Parronchi P, Brugnolo F, Sampognaro S, Maggi E
Department of Internal Medicine, Immunoallergology and Respiratory Disease Unit, University of Florence, Italy.
Int Arch Allergy Immunol. 2000 Jan;121(1):2-9. doi: 10.1159/000024291.
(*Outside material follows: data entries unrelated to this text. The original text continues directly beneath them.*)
MNXR142807: Dolichyl-phosphate-glucose-glycolipid alpha-glucosyltransferase (liver)

Reaction: Dolichol phosphate, human liver homolog + (alpha-D-Glucosyl)2-(alpha-D-mannosyl)8-beta-D-mannosyl-diacetylchitobiosyldiphosphodolichol, human liver homolog = Dolichyl beta-D-glucosyl phosphate, human liver homolog + Alpha-D-Glucosyl-(alpha-D-mannosyl)8-beta-D-mannosyl-diacetylchitobiosyldiphosphodolichol, human liver homolog
Not balanced or not checked.

The same reaction in each source database:
- BiGG DOLPGT2_Ler (Dolichyl-phosphate-glucose-glycolipid alpha-glucosyltransferase (liver)): H+ + 0.1 Dolichol phosphate, human liver homolog + 0.1 (alpha-D-Glucosyl)2-(alpha-D-mannosyl)8-beta-D-mannosyl-diacetylchitobiosyldiphosphodolichol, human liver homolog = 0.1 Dolichyl beta-D-glucosyl phosphate, human liver homolog + 0.1 Alpha-D-Glucosyl-(alpha-D-mannosyl)8-beta-D-mannosyl-diacetylchitobiosyldiphosphodolichol, human liver homolog
- D-Alanyl-D-alanine + H2O -> 2 D-Alanine in the cytosol. D-alanine-D-alanine dipeptidase (EC 3.4.13.22), encoded by UMNK88_1893. Rhea 20662, 20664; KEGG R07651; MetaNetX MNXR95675.
- H2O + Two disacharide linked murein units, tripeptide crosslinked tetrapeptide (A2pm->D-ala) (middle of chain) -> Two linked disacharide tetrapeptide and tripeptide murein units (uncrosslinked, middle of chain) in the periplasm. Murein D,D-endopeptidase (murein3px4p) (periplasm), encoded by dacB or UMNK88_2881 or UMNK88_2678. MetaNetX MNXR101435.
- Two linked disacharide tetrapeptide and tripeptide murein units (uncrosslinked, middle of chain) -> N-Acetyl-D-glucosamine(anhydrous)N-Acetylmuramyl-tripeptide + N-Acetyl-D-glucosamine(anhydrous)N-Acetylmuramyl-tetrapeptide in the periplasm. Murein lytic transglycosylase (murein4p3p) (periplasm), encoded by UMNK88_1507 or UMNK88_3212 or UMNK88_3661 or UMNK88_5311 or UMNK88_3498 or mltB. MetaNetX MNXR143246.
- N-Acetyl-D-glucosamine(anhydrous)N-Acetylmuramyl-tripeptide + H2O -> L-alanine-D-glutamate-meso-2,6-diaminoheptanedioate + N-Acetyl-D-glucosamine(anhydrous)N-Acetylmuramic acid in the periplasm. N-Acetyl-D-glucosamine(anhydrous)N-Acetylmuramyl-tripeptide amidase (periplasm), encoded by UMNK88_3038 or UMNK88_3501 or UMNK88_5107. MetaNetX MNXR95543.
- L-alanine-D-glutamate-meso-2,6-diaminoheptanedioate [periplasm] + ATP [cytosol] + H2O [cytosol] -> L-alanine-D-glutamate-meso-2,6-diaminoheptanedioate [cytosol] + ADP [cytosol] + H+ [cytosol] + Phosphate [cytosol]. Tripeptide (LalaDgluMdap) transport via ABC system (periplasm), encoded by UMNK88_1667 and UMNK88_1564 and UMNK88_1565 and UMNK88_1566 and UMNK88_1567. MetaNetX MNXR94970.
- L-alanine-D-glutamate-meso-2,6-diaminoheptanedioate + H2O -> Meso-2,6-Diaminoheptanedioate + L-alanine-D-glutamate in the cytosol. L-alanyl-gamma-D-glutamyl-meso-diaminopimelate hydrolase, encoded by UMNK88_1662. MetaNetX MNXR101002.
- L-alanine-D-glutamate <-> L-alanine-L-glutamate in the cytosol. L-alanyl-gamma-glutamate epimerase (EC 5.1.1.20), encoded by UMNK88_1663. Rhea 28394, 28395; KEGG R10938; MetaNetX MNXR95690.
- L-alanine-L-glutamate + H2O -> L-Alanine + L-Glutamate in the cytosol. L-alanyl-gamma-L-glutamate peptidase (EC 3.4.13.18), encoded by pepD. Rhea 29336, 29337; MetaNetX MNXR101011.
- L-alanine-D-glutamate-meso-2,6-diaminoheptanedioate + ATP + UDP-N-acetylmuramate -> ADP + H+ + Phosphate + UDP-N-acetylmuramoyl-L-alanyl-D-gamma-glutamyl-meso-2,6-diaminopimelate in the cytosol. UDP-N-acetylmuramate:L-alanyl-gamma-D-glutamyl-meso-diaminopimelate ligase, encoded by mpl. MetaNetX MNXR143440.
- N-Acetyl-D-glucosamine(anhydrous)N-Acetylmuramic acid [periplasm] + H+ [periplasm] -> N-Acetyl-D-glucosamine(anhydrous)N-Acetylmuramic acid [cytosol] + H+ [cytosol]. GlcNAc-anhMurNAc transport in via proton symport (periplasm), encoded by UMNK88_483. MetaNetX MNXR95555.
- N-Acetyl-D-glucosamine(anhydrous)N-Acetylmuramic acid + H2O -> N-Acetyl-D-glucosamine + 1,6-anhydrous-N-Acetylmuramate in the cytosol. N-Acetyl-D-glucosamine(anhydrous)N-Acetylmuramyl beta -1,4-N-acetylglucosaminidase, encoded by UMNK88_1378. MetaNetX MNXR95550.
- N-Acetyl-D-glucosamine + ATP -> N-Acetyl-D-glucosamine 6-phosphate + ADP + H+ in the cytosol. N-acetylglucosamine kinase (EC 2.7.1.59), encoded by UMNK88_1390. Rhea 17420, 17418; KEGG R01201; MetaNetX MNXR95249.
- 1,6-anhydrous-N-Acetylmuramate + ATP + H2O -> N-acetylmuramate 6-phosphate + ADP + H+ in the cytosol. 1,6-anhydrous-N-Acetylmuramate kinase, encoded by UMNK88_2100. MetaNetX MNXR95840.
- N-Acetyl-D-glucosamine(anhydrous)N-Acetylmuramyl-tripeptide [periplasm] + H+ [periplasm] -> N-Acetyl-D-glucosamine(anhydrous)N-Acetylmuramyl-tripeptide [cytosol] + H+ [cytosol]. GlcNAc-anhMurNAc tripeptide transport in via proton symport (periplasm), encoded by UMNK88_483. MetaNetX MNXR95545.
- N-Acetyl-D-glucosamine(anhydrous)N-Acetylmuramyl-tripeptide + H2O -> L-alanine-D-glutamate-meso-2,6-diaminoheptanedioate + N-Acetyl-D-glucosamine(anhydrous)N-Acetylmuramic acid in the cytosol. N-Acetyl-D-glucosamine(anhydrous)N-Acetylmuramyl-tripeptide amidase, encoded by UMNK88_108. MetaNetX MNXR95543.
- N-Acetyl-D-glucosamine(anhydrous)N-Acetylmuramyl-tripeptide + H2O -> N-Acetyl-D-glucosamine + 1,6-anhydrous-N-Acetylmuramyl-tripeptide in the cytosol. N-Acetyl-D-glucosamine(anhydrous)N-Acetylmuramyl-tripeptide beta -1,4-N-acetylglucosaminidase, encoded by UMNK88_1378. MetaNetX MNXR95544.
- 1,6-anhydrous-N-Acetylmuramyl-tripeptide + H2O -> L-alanine-D-glutamate-meso-2,6-diaminoheptanedioate + 1,6-anhydrous-N-Acetylmuramate in the cytosol. Anhydrous-N-Acetylmuramyl-tripeptide amidase, encoded by UMNK88_108. MetaNetX MNXR95792.
- N-Acetyl-D-glucosamine(anhydrous)N-Acetylmuramyl-tetrapeptide + H2O -> L-alanine-D-glutamate-meso-2,6-diaminoheptanedioate-D-alanine + N-Acetyl-D-glucosamine(anhydrous)N-Acetylmuramic acid in the periplasm. N-Acetyl-D-glucosamine(anhydrous)N-Acetylmuramyl-tetrapeptide amidase (periplasm), encoded by UMNK88_3038 or UMNK88_3501 or UMNK88_5107. MetaNetX MNXR95546.
- L-alanine-D-glutamate-meso-2,6-diaminoheptanedioate-D-alanine + H2O -> L-alanine-D-glutamate-meso-2,6-diaminoheptanedioate + D-Alanine in the periplasm. Tetrapeptide L,D-carboxypeptidase (periplasm), no gene assigned. MetaNetX MNXR95049.
- L-alanine-D-glutamate-meso-2,6-diaminoheptanedioate-D-alanine [periplasm] + ATP [cytosol] + H2O [cytosol] -> L-alanine-D-glutamate-meso-2,6-diaminoheptanedioate-D-alanine [cytosol] + ADP [cytosol] + H+ [cytosol] + Phosphate [cytosol]. Tetrapeptide (LalaDgluMdapDala) transport via ABC system (periplasm), encoded by UMNK88_1563 and UMNK88_1564 and UMNK88_1565 and UMNK88_1566 and UMNK88_1567. MetaNetX MNXR95050.
- L-alanine-D-glutamate-meso-2,6-diaminoheptanedioate-D-alanine + H2O -> L-alanine-D-glutamate-meso-2,6-diaminoheptanedioate + D-Alanine in the cytosol. Tetrapeptide L,D-carboxypeptidase, encoded by UMNK88_1506. MetaNetX MNXR95049.
- L-alanine-D-glutamate-meso-2,6-diaminoheptanedioate-D-alanine + ATP + UDP-N-acetylmuramate -> ADP + H+ + Phosphate + UDP-N-acetylmuramoyl-L-alanyl-D-gamma-glutamyl-meso-2,6-diaminopimelate-D-alanine in the cytosol. UDP-N-acetylmuramate:L-alanyl-gamma-D-glutamyl-meso-diaminopimelate-D-alanine ligase, encoded by mpl. MetaNetX MNXR143441.
- H2O + UDP-N-acetylmuramoyl-L-alanyl-D-gamma-glutamyl-meso-2,6-diaminopimelate-D-alanine -> D-Alanine + UDP-N-acetylmuramoyl-L-alanyl-D-gamma-glutamyl-meso-2,6-diaminopimelate in the cytosol. UDP-N-acetylmuramoyl-L-alanyl-D-gamma-glutamyl-meso-2,6-diaminopimelate-D-alanine L,D-carboxypeptidase, encoded by UMNK88_1506. MetaNetX MNXR105116.
- N-Acetyl-D-glucosamine(anhydrous)N-Acetylmuramyl-tetrapeptide + H2O -> D-Alanine + N-Acetyl-D-glucosamine(anhydrous)N-Acetylmuramyl-tripeptide in the periplasm. N-Acetyl-D-glucosamine(anhydrous)N-Acetylmuramyl-tetrapeptide L,D-carboxypeptidase (periplasmic), no gene assigned. MetaNetX MNXR95547.
- N-Acetyl-D-glucosamine(anhydrous)N-Acetylmuramyl-tetrapeptide [periplasm] + H+ [periplasm] -> N-Acetyl-D-glucosamine(anhydrous)N-Acetylmuramyl-tetrapeptide [cytosol] + H+ [cytosol]. GlcNAc-anhMurNAc tetrapeptide transport in via proton symport (periplasm), encoded by UMNK88_483. MetaNetX MNXR95549.
- N-Acetyl-D-glucosamine(anhydrous)N-Acetylmuramyl-tetrapeptide + H2O -> L-alanine-D-glutamate-meso-2,6-diaminoheptanedioate-D-alanine + N-Acetyl-D-glucosamine(anhydrous)N-Acetylmuramic acid in the cytosol. N-Acetyl-D-glucosamine(anhydrous)N-Acetylmuramyl-tetrapeptide amidase, encoded by UMNK88_108. MetaNetX MNXR95546.
- N-Acetyl-D-glucosamine(anhydrous)N-Acetylmuramyl-tetrapeptide + H2O -> D-Alanine + N-Acetyl-D-glucosamine(anhydrous)N-Acetylmuramyl-tripeptide in the cytosol. N-Acetyl-D-glucosamine(anhydrous)N-Acetylmuramyl-tetrapeptide L,D-carboxypeptidase, encoded by UMNK88_1506. MetaNetX MNXR95547.
- N-Acetyl-D-glucosamine(anhydrous)N-Acetylmuramyl-tetrapeptide + H2O -> N-Acetyl-D-glucosamine + 1,6-anhydrous-N-Acetylmuramyl-tetrapeptide in the cytosol. N-Acetyl-D-glucosamine(anhydrous)N-Acetylmuramyl-tetrapeptide beta -1,4-N-acetylglucosaminidase, encoded by UMNK88_1378. MetaNetX MNXR95548.
- 1,6-anhydrous-N-Acetylmuramyl-tetrapeptide + H2O -> L-alanine-D-glutamate-meso-2,6-diaminoheptanedioate-D-alanine + 1,6-anhydrous-N-Acetylmuramate in the cytosol. Anhydrous-N-Acetylmuramyl-tetrapeptide amidase, encoded by UMNK88_108. MetaNetX MNXR95793.
- 1,6-anhydrous-N-Acetylmuramyl-tetrapeptide + H2O -> D-Alanine + 1,6-anhydrous-N-Acetylmuramyl-tripeptide in the cytosol. Anhydrous-N-Acetylmuramyl-tetrapeptide L,D-carboxypeptidase, encoded by UMNK88_1506. MetaNetX MNXR95794.
- H2O + Two disacharide linked murein units, pentapeptide crosslinked tetrapeptide (A2pm->D-ala) (middle of chain) -> Two linked disacharide pentapeptide and tetrapeptide murein units (uncrosslinked, middle of chain) in the periplasm. Murein D,D-endopeptidase (murein5px4p) (periplasm), encoded by dacB or UMNK88_2881 or UMNK88_2678. MetaNetX MNXR101436.
- H2O + Three disacharide linked murein units (tetrapeptide crosslinked tetrapeptide (A2pm->D-ala) & tetrapeptide corsslinked tetrapeptide (A2pm->D-ala)) (middle of chain) -> Three disacharide linked murein units (tetrapeptide crosslinked tetrapeptide (A2pm->D-ala), one uncrosslinked tetrapaptide) (middle of chain) in the periplasm. Murein D,D-endopeptidase (murein4px4px4p) (periplasm), encoded by dacB or UMNK88_2881 or UMNK88_2678. MetaNetX MNXR143211.
- Three disacharide linked murein units (tetrapeptide crosslinked tetrapeptide (A2pm->D-ala), one uncrosslinked tetrapaptide) (middle of chain) -> N-Acetyl-D-glucosamine(anhydrous)N-Acetylmuramyl-tetrapeptide + Two disacharide linked murein units, tetrapeptide corsslinked tetrapeptide (A2pm->D-ala) (middle of chain) in the periplasm. Murein lytic transglycosylase (murein4px4p4p) (periplasm), encoded by mltB or UMNK88_1507 or UMNK88_3661 or UMNK88_3212 or UMNK88_5311 or UMNK88_3498. MetaNetX MNXR143248.
- H2O + Two disacharide linked murein units, tetrapeptide corsslinked tetrapeptide (A2pm->D-ala) (middle of chain) -> Two linked disacharide tetrapeptide murein units (uncrosslinked, middle of chain) in the periplasm. Murein D,D-endopeptidase (murein4px4p) (periplasm), encoded by dacB or UMNK88_2881 or UMNK88_2678. MetaNetX MNXR143210.
- Two linked disacharide tetrapeptide murein units (uncrosslinked, middle of chain) -> 2 N-Acetyl-D-glucosamine(anhydrous)N-Acetylmuramyl-tetrapeptide in the periplasm. Murein lytic transglycosylase (murein4p4p) (periplasm), encoded by UMNK88_3212 or UMNK88_3661 or UMNK88_5311 or UMNK88_3498 or mltB or UMNK88_1507. MetaNetX MNXR143245.
- H2O + Two disacharide linked murein units, tripeptide crosslinked tripeptide (A2pm->A2pm) (middle of chain) -> Two linked disacharide tripeptide murein units (uncrosslinked, middle of chain) in the periplasm. Murein L,D-endopeptidase (murein3px3p) (periplasm), no gene assigned. MetaNetX MNXR143242.
- Two linked disacharide tripeptide murein units (uncrosslinked, middle of chain) -> 2 N-Acetyl-D-glucosamine(anhydrous)N-Acetylmuramyl-tripeptide in the periplasm. Murein lytic transglycosylase (murein3p3p) (periplasm), encoded by UMNK88_1507 or UMNK88_3661 or UMNK88_3212 or UMNK88_5311 or UMNK88_3498 or mltB. MetaNetX MNXR143247.
- H2O + Two disacharide linked murein units, pentapeptide corsslinked tripeptide (A2pm->A2pm) (middle of chain) -> Two linked disacharide pentapeptide and tripeptide murein units (uncrosslinked, middle of chain) in the periplasm. Murein L,D-endopeptidase (murein5px3p) (periplasm), no gene assigned. MetaNetX MNXR143243.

Evidence has been accumulated to suggest that allergen-reactive Th2 cells play a triggering role in the activation and/or recruitment of IgE antibody-producing B cells, mast cells and eosinophils, the cellular triad involved in allergic inflammation. Recently, chemokines and chemokine receptors involved in such Th2-type response have been also defined. Th2 cells represent the polarized arm of the effector-specific responses that contribute to the protection against gastrointestinal nematodes and act as regulatory cells for chronic and/or excessive Th1-mediated responses. Th2 cells are generated from precursor naive Th cells when they encounter the specific antigen in an IL-4-containing microenvironment. The question of how these Th2 cells are selected in atopic patients is also unclear. Both the nature of the T cell receptor signalling provided by the allergen peptide ligand and a disregulation of IL-4 production likely concur to determine the Th2 profile of allergen-specific Th cells, but the genetic unbalanced IL-4 production is certainly overwhelming. Some gene products selectively expressed in Th2 cells or selectively controlling the expression of IL-4 have recently been described. These findings allow to suggest that the upregulation of genes controlling IL-4 expression and/or abnormalities of regulatory mechanisms of Th2 development and/or function may be responsible for Th2 responses against allergens in atopic people. The increasing prevalence of allergy in developed countries suggests that environmental factors acting either before or after birth also contribute to regulate the development of Th2 cells and/or their function. The reduction of infectious diseases in early life due to increasing vaccinations, antimicrobial treatments as well as changed lifestyle are certainly important in influencing the individual outcome in the Th response to ubiquitous allergens. Moreover, the recent evidence that bacterial DNA or oligodeoxynucleotides containing unmethylated 'CpG motifs' promote the development of Th1 cells via the production of immunomodulatory cytokines (namely IL-12, IL-18 and IFNs) by professional antigen-presenting cells confirms previous epidemiological data. The new insight into the pathophysiology of T cell responses in atopic diseases provides exciting opportunities for the development of novel immunotherapeutic strategies.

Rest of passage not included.